На другой день сел писать о казнях, благо бумага нашлась: «И паки, егда мы приведени быша пред властьми, противу сатанина полка, аз, протопоп Аввакум, и священники Лазарь и старец Епифаний, и вопрошени быша от их сонмища по единому: «отрицаете ли ся старых книг и прежняго твоего благочестия и хощете ли служить по новому и креститися тремя персты по новому исправлению?» Мы же пред ними по единому отвещаваху им единым гласом: «мы вашему отступлению, а не исправлению не покоряемся и прежнего благочестия отступити не хощем, и старых святых книг и догматов не оставляем, но за них и умрети хотим...»
Славно рука по бумаге размахалась, да пришёл стрелец от Епифания, объявил:
— Старец велел передать тебе, батька, не кручинься-де о нём! Пресвятая Богородица дала ему, страдальцу, новый язык. Благодатию Божию — говорит!
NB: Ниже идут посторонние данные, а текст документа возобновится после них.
Reaction: taurocholate (MNXM1104296) [side 1] = taurocholate (MNXM1104296) [side 2]
Mass and charge balanced. Transport between compartments.
Compounds:
- taurocholate (MNXM1104296; chebi:36257), C26H44NO7S, charge -1, SMILES C[C@H](CCC(=O)NCCS(=O)(=O)[O-])[C@H]1CC[C@H]2[C@@H]3[C@H](O)C[C@@H]4C[C@H](O)CC[C@]4(C)[C@H]3C[C@H](O)[C@]12C

The same reaction in each source database:
- BiGG: Taurocholic acid C26H45NO7S [model boundary] = Taurocholic acid C26H45NO7S [extracellular]
- BiGG: Taurocholic acid C26H45NO7S [model boundary] = Taurocholic acid C26H45NO7S [cytosol]
- BiGG: Taurocholic acid C26H45NO7S [cytosol] = Taurocholic acid C26H45NO7S [extracellular]
- BiGG: Taurocholic acid C26H45NO7S [cytosol] = Taurocholic acid C26H45NO7S [peroxisome]
- Rhea: taurocholate(out) = taurocholate(in)
- SABIO-RK: Taurocholate [inside] <=> Taurocholate [outside]
- VMH: taurocholate [extracellular] => taurocholate [cytosol]
- VMH: taurocholate [extracellular] => taurocholate [periplasm]
- VMH: taurocholate [peroxisome] => taurocholate [cytosol]

Names: Taurocholic acid exchange; Sink for Taurocholate; Bile acid intracellular transport

Source identifiers: BiGG EX_tchola_e, BiGG SK_tchola_c, BiGG TCHOLAte, BiGG TCHOLAtx, Rhea 71703, SABIO-RK 12169, VMH TCHOLAte, VMH TCHOLAtex, VMH TCHOLAtx
MetaNetX MNXR146506
NTF2-related export protein 1 (gene NXT1, UniProt Q9UKK6, HMDBP08493, locus 20p12-p11.2); also called Protein p15

Organism: Homo sapiens
Location: Nucleus; Cytoplasm
General function: Involved in transport
Specific function: Stimulator of protein export for NES-containing proteins. Also plays a role in the nuclear export of U1 snRNA, tRNA, and mRNA. The NXF1-NXT1 heterodimer is involved in the export of HSP70 mRNA in conjunction with THOC4 and THOC5
Domains: NTF2 (PF02136)

Associated metabolites
Guanosine triphosphate

Gene Ontology
Component: intracellular; cell part
Process: transport; establishment of localization

References
PMID 15489334, PMID 11780052, PMID 10567585, PMID 10848583, PMID 11259602, PMID 19165146, PMID 11583626
# WIPF2
Organism: Homo sapiens
Identifier: Q8TF74
Protein name: WAS/WASL-interacting protein family member 2

Regulation collected from pathway and interaction resources:
AR (Androgen receptor) regulates transcription of WIPF2 [HTRIdb; PMID 20610535]
Binding partners, no direction known: GRB2 [HINT, IntAct, Lit-BM-17, SPIKE; PMID 21706016, 33961781, 20936779, 21988832]; SORBS3 [HuRI, IntAct; PMID 32296183]; WAS [ELM, HPRD, LMPID, Lit-BM-17; PMID 12213210, 15265696, 16055720, 21988832]; WASL [HINT, HPRD, HuRI, IntAct; PMID 33961781, 35271311, 16055720, 23414517, 32296183]; WWOX [DOMINO, SPIKE; PMID 16055720]

Intercellular roles and location: intracellular
Kinetic measurements of one enzymatic reaction
Arabidopsis thaliana: coniferyl-alcohol glucosyltransferase (EC 2.4.1.111).
  forward direction; recombinant; pH 7, 30 °C; kcat 4.52 s^-1, concentration(UDPglucose) 0.005 M, kcat/Km(Sinapyl alcohol) 3.013e+04 M^-1 s^-1, concentration(Sinapyl alcohol) 0 to 0.0005 M, Km(Sinapyl alcohol) 0.00015 M, concentration(unknown compound) 0.001 mg/ml
  forward direction; rate law Michaelis-Menten; recombinant; pH 7, 20 °C; concentration(UDPglucose) 0.01 M, Km(Sinapyl alcohol) 0.00024 M, Vmax 0.0001515 katal g^-1, concentration(unknown compound) 0.001 mg/ml, concentration(Sinapyl alcohol) 0 to 0.001 M
  forward direction; rate law Michaelis-Menten; recombinant; pH 7, 20 °C; Km(Sinapyl alcohol) 0.00085 M, concentration(unknown compound) 0.001 mg/ml, concentration(Sinapyl alcohol) 0 to 0.001 M, concentration(UDPglucose) 0.01 M, Vmax 5.682e-05 katal g^-1

Reaction: UDPglucose + Sinapyl alcohol <-> UDP + Syringin (SABIO-RK)
- Escherichia coli O8 (strain IAI1): gpt (B7M267; physiological direction right-to-left; by sequence model)
- Escherichia coli O81 (strain ED1a): gpt (B7MQ74; physiological direction right-to-left; by sequence model)
- Escherichia coli O9:H4 (strain HS): gpt (A7ZWK1; physiological direction right-to-left; by sequence model)
- Escherichia fergusonii (strain ATCC 35469 / DSM 13698 / CCUG 18766 / IAM 14443 / JCM 21226 / LMG 7866 / NBRC 102419 / NCTC 12128 / CDC 0568-73): gpt (B7LNG2; physiological direction right-to-left; by sequence model)
- Ferroglobus placidus (strain DSM 10642 / AEDII12DO): hpt (D3S0H7; by sequence model)
- Gallus gallus (Chicken): HPRT1 (Q9W719; physiological direction right-to-left; by similarity)
- Gluconobacter oxydans (strain 621H) (Gluconobacter suboxydans): gpt (Q5FUI1; physiological direction right-to-left; by sequence model)
- Haemophilus ducreyi (strain 35000HP / ATCC 700724): gpt (Q7VKP2; physiological direction right-to-left; by sequence model)
- Haemophilus influenzae (strain 86-028NP): gpt2 (Q4QMM6; physiological direction right-to-left; by sequence model); gpt1 (Q4QMP2; physiological direction right-to-left; by sequence model)
- Haemophilus influenzae (strain ATCC 51907 / DSM 11121 / KW20 / Rd): gpt1 (P43859; physiological direction right-to-left; by sequence model); hpt (P45078; physiological direction right-to-left; by similarity)
- Histophilus somni (strain 129Pt) (Haemophilus somnus): gpt (Q0I1C0; physiological direction right-to-left; by sequence model)
- Histophilus somni (strain 2336) (Haemophilus somnus): gpt (B0UWV5; physiological direction right-to-left; by sequence model)
- Idiomarina loihiensis (strain ATCC BAA-735 / DSM 15497 / L2-TR): gpt (Q5QW45; physiological direction right-to-left; by sequence model)
- Jannaschia sp. (strain CCS1): gpt (Q28PG8; physiological direction right-to-left; by sequence model)
- Klebsiella pneumoniae subsp. pneumoniae (strain ATCC 700721 / MGH 78578): gpt (A6T532; physiological direction right-to-left; by sequence model)
- Klebsiella variicola (strain 342) (Klebsiella pneumoniae): gpt (B5Y1E0; physiological direction right-to-left; by sequence model)
- Lactococcus lactis subsp. lactis (strain IL1403) (Streptococcus lactis): hpt (Q02522; physiological direction right-to-left; by similarity)
- Leishmania donovani: (P43152)
- Listeria innocua serovar 6a (strain ATCC BAA-680 / CLIP 11262): tilS/hprT (Q92F56)
- Listeria monocytogenes serotype 4b (strain F2365): tilS/hprT (Q724J4)
- Listeria monocytogenes serovar 1/2a (strain ATCC BAA-679 / EGD-e): tilS/hprT (Q8YAC7)
- Macaca fascicularis (Crab-eating macaque) (Cynomolgus monkey): HPRT1 (Q6LDD9; physiological direction right-to-left; by similarity)
- Mannheimia succiniciproducens (strain KCTC 0769BP / MBEL55E): gpt (Q65QN6; physiological direction right-to-left; by sequence model)
- Meriones unguiculatus (Mongolian jird) (Gerbillus unguiculatus): HPRT1 (P47959; physiological direction right-to-left; by similarity)
- Mesorhizobium japonicum (strain LMG 29417 / CECT 9101 / MAFF 303099) (Mesorhizobium loti (strain MAFF 303099)): gpt (Q98NH3; physiological direction right-to-left; by sequence model)
- Methanobacterium lacus (strain AL-21): hpt (F0T7W2; by sequence model)
- Methanobacterium paludis (strain DSM 25820 / JCM 18151 / SWAN1): hpt (F6D512; by sequence model)
- Methanobrevibacter ruminantium (strain ATCC 35063 / DSM 1093 / JCM 13430 / OCM 146 / M1) (Methanobacterium ruminantium): hpt (D3DYU7; by sequence model)
- Methanocaldococcus fervens (strain DSM 4213 / JCM 15782 / AG86) (Methanococcus fervens): hpt (C7P7L7; by sequence model)
- Methanocaldococcus infernus (strain DSM 11812 / JCM 15783 / ME): hpt (D5VT38; by sequence model)
- Methanocaldococcus jannaschii (strain ATCC 43067 / DSM 2661 / JAL-1 / JCM 10045 / NBRC 100440) (Methanococcus jannaschii): hpt (Q59049; by sequence model)
- Methanocaldococcus sp. (strain FS406-22): hpt (D3S8C7; by sequence model)
- Methanocaldococcus vulcanius (strain ATCC 700851 / DSM 12094 / M7) (Methanococcus vulcanius): hpt (C9RH78; by sequence model)
- Methanocella arvoryzae (strain DSM 22066 / NBRC 105507 / MRE50): hpt (Q0W496; by sequence model)
- Methanocella paludicola (strain DSM 17711 / JCM 13418 / NBRC 101707 / SANAE): hpt (D1YVK0; by sequence model)
- Methanococcoides burtonii (strain DSM 6242 / NBRC 107633 / OCM 468 / ACE-M): hpt (Q12W31; by sequence model)
- Methanococcus aeolicus (strain ATCC BAA-1280 / DSM 17508 / OCM 812 / Nankai-3): hpt (A6UX50; by sequence model)
- Methanococcus maripaludis (strain C5 / ATCC BAA-1333): hpt (A4G043; by sequence model)
- Methanococcus maripaludis (strain C6 / ATCC BAA-1332): hpt (A9A8E9; by sequence model)
- Methanococcus maripaludis (strain C7 / ATCC BAA-1331): hpt (A6VID5; by sequence model)
- Methanococcus maripaludis (strain DSM 14266 / JCM 13030 / NBRC 101832 / S2 / LL): hpt (Q6M0X3)
- Methanococcus vannielii (strain ATCC 35089 / DSM 1224 / JCM 13029 / OCM 148 / SB): hpt (A6URC7; by sequence model)
- Methanococcus voltae (strain ATCC BAA-1334 / A3): hpt (D7DQT8; by sequence model)
- Methanocorpusculum labreanum (strain ATCC 43576 / DSM 4855 / Z): hpt (A2SPY9; by sequence model)
- Methanohalobium evestigatum (strain ATCC BAA-1072 / DSM 3721 / NBRC 107634 / OCM 161 / Z-7303): hpt (D7E9E7; by sequence model)
- Methanohalophilus mahii (strain ATCC 35705 / DSM 5219 / SLP): hpt (D5E7U7; by sequence model)
- Methanopyrus kandleri (strain AV19 / DSM 6324 / JCM 9639 / NBRC 100938): hpt (Q8TXQ0; by sequence model)
- Methanosalsum zhilinae (strain DSM 4017 / NBRC 107636 / OCM 62 / WeN5) (Methanohalophilus zhilinae): hpt (F7XQS2; by sequence model)
- Methanosarcina acetivorans (strain ATCC 35395 / DSM 2834 / JCM 12185 / C2A): hpt (Q8TSS8)
- Methanosarcina barkeri (strain Fusaro / DSM 804): hpt (Q46C14; by sequence model)
- Methanosarcina mazei (strain ATCC BAA-159 / DSM 3647 / Goe1 / Go1 / JCM 11833 / OCM 88) (Methanosarcina frisia): hpt (Q8PVT4; by sequence model)
- Methanosphaerula palustris (strain ATCC BAA-1556 / DSM 19958 / E1-9c): hpt (B8GDM8; by sequence model)
- Methanospirillum hungatei JF-1 (strain ATCC 27890 / DSM 864 / NBRC 100397 / JF-1): hpt (Q2FSD3; by sequence model)
- Methanothermobacter thermautotrophicus (strain ATCC 29096 / DSM 1053 / JCM 10044 / NBRC 100330 / Delta H) (Methanobacterium thermoautotrophicum): hpt (O27375; by sequence model)
- Methanothermococcus okinawensis (strain DSM 14208 / JCM 11175 / IH1): hpt (F8AJL1; by sequence model)
- Methanothermus fervidus (strain ATCC 43054 / DSM 2088 / JCM 10308 / V24 S): hpt (E3GW42; by sequence model)
- Methanothrix soehngenii (strain ATCC 5969 / DSM 3671 / JCM 10134 / NBRC 103675 / OCM 69 / GP-6) (Methanosaeta concilii): hpt (F4BT36; by sequence model)
- Methanothrix thermoacetophila (strain DSM 6194 / JCM 14653 / NBRC 101360 / PT) (Methanosaeta thermophila): hpt (A0B870; by sequence model)
- Methanotorris igneus (strain DSM 5666 / JCM 11834 / Kol 5): hpt (F6BB32; by sequence model)
- Mus musculus (Mouse): Hprt1 (P00493; physiological direction right-to-left; by similarity)
- Mus spretus (Western Mediterranean mouse) (Mus musculus spretus): Hprt1 (Q64531; physiological direction right-to-left; by similarity)
- Mycobacterium avium: hpt (P96794; physiological direction right-to-left; by similarity)
- Mycobacterium bovis (strain ATCC BAA-935 / AF2122/97): hpt (P0A5T1; physiological direction right-to-left; by similarity)
- Mycobacterium leprae (strain TN): hpt (O69537; physiological direction right-to-left; by similarity)
- Mycobacterium tuberculosis (strain CDC 1551 / Oshkosh): hpt (P9WHQ8; physiological direction right-to-left; by similarity)
- Mycoplasmoides genitalium (strain ATCC 33530 / DSM 19775 / NCTC 10195 / G37) (Mycoplasma genitalium): hpt (P47696; physiological direction right-to-left; by similarity)
- Mycoplasmoides pneumoniae (strain ATCC 29342 / M129 / Subtype 1) (Mycoplasma pneumoniae): hpt (P75119; physiological direction right-to-left; by similarity)
- Nitratidesulfovibrio vulgaris (strain ATCC 29579 / DSM 644 / CCUG 34227 / NCIMB 8303 / VKM B-1760 / Hildenborough) (Desulfovibrio vulgaris): gpt (Q72D63; physiological direction right-to-left; by sequence model)
- Nitratidesulfovibrio vulgaris (strain DP4) (Desulfovibrio vulgaris): gpt (A1VES8; physiological direction right-to-left; by sequence model)
- Nitrobacter hamburgensis (strain DSM 10229 / NCIMB 13809 / X14): gpt (Q1QK75; physiological direction right-to-left; by sequence model)
- Nitrobacter winogradskyi (strain ATCC 25391 / DSM 10237 / CIP 104748 / NCIMB 11846 / Nb-255): gpt (Q3SQJ9; physiological direction right-to-left; by sequence model)
- Oleidesulfovibrio alaskensis (strain ATCC BAA-1058 / DSM 17464 / G20) (Desulfovibrio alaskensis): gpt (Q311U1; physiological direction right-to-left; by sequence model)
- Pan troglodytes (Chimpanzee): HPRT1 (A5A6I1; physiological direction right-to-left; by similarity)
- Pasteurella multocida (strain Pm70): gpt (Q9CL73; physiological direction right-to-left; by sequence model)
- Pectobacterium atrosepticum (strain SCRI 1043 / ATCC BAA-672) (Erwinia carotovora subsp. atroseptica): gpt (Q6D1I0; physiological direction right-to-left; by sequence model)
- Pectobacterium carotovorum subsp. carotovorum (strain PC1): gpt (C6DCY0; physiological direction right-to-left; by sequence model)
- Photobacterium profundum (strain SS9): gpt (Q6LTX6; physiological direction right-to-left; by sequence model)
- Photorhabdus laumondii subsp. laumondii (strain DSM 15139 / CIP 105565 / TT01) (Photorhabdus luminescens subsp. laumondii): gpt (Q7N7B4; physiological direction right-to-left; by sequence model)
- Plasmodium falciparum (isolate FCR-3 / Gambia): LACZ (P20035; physiological direction right-to-left; by similarity)
- Plasmodium falciparum (isolate K1 / Thailand): LACZ (P07833; physiological direction right-to-left; by similarity)
- Proteus mirabilis (strain HI4320): gpt (B4EUU7; physiological direction right-to-left; by sequence model)
- Rattus norvegicus (Rat): Hprt1 (P27605; physiological direction right-to-left; by similarity)
- Rhizobium etli (strain ATCC 51251 / DSM 11541 / JCM 21823 / NBRC 15573 / CFN 42): gpt (Q2K9D7; physiological direction right-to-left; by sequence model)
- Rhizobium johnstonii (strain DSM 114642 / LMG 32736 / 3841) (Rhizobium leguminosarum bv. viciae): gpt (Q1MHW9; physiological direction right-to-left; by sequence model)
- Rhizobium meliloti (strain 1021) (Ensifer meliloti) (Sinorhizobium meliloti): gpt (Q92PU1; physiological direction right-to-left; by sequence model)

Вскочил Аввакум, побежал к Епифанию, а тот и возопил, встречая батьку с великой радостью:
— Слава Отцу и Сыну и Святому Духу!
В «Житии» Епифаний так пишет о чуде:
«Ох, ох! Горе, горе дней тех! И поставили нас в Братошине на дворы. Тогда аз, грешный, внидох на печь от болезни и от тоски горкия и печали великия, и возлёг на печи, и начах помышляти в себе сице (так, — В. Б.): «Горе мне, бедному. Как жить? Говорить стало нечем, языка нету. Кабы я жил в монастыре или в пустыне, так бы у меня язык был. Прости мя, Господи Исусе Христе, Сыне Божий, согрешил пред Тобою, светом, и пред Богородицею, и пред всеми святыми! Пошёл к Москве ис пустыни, хотел царя спасти, и царя не спас, а себе вредил: языка не стало, и нужного молвить нечем. Горе! Как до конца доживать?» И воздохнул ко Господу из глубины сердца моего. И восстав, сошёл с печи и сел на лавке, и печалуюся о языке моём... Поползе бо ми тогда язык ис корения и доиде до зубов моих. Аз же возрадовахся о сём зело и начал глаголати языком моим ясно, славя Бога. Тогда Аввакум-протопоп, то чюдо услышав, скоро ко мне прибежа, плача и радуяся. И воспели мы с ним вкупе «Достойно есть» и «Слава: И ныне» и всё по ряду до конца, по обычаю».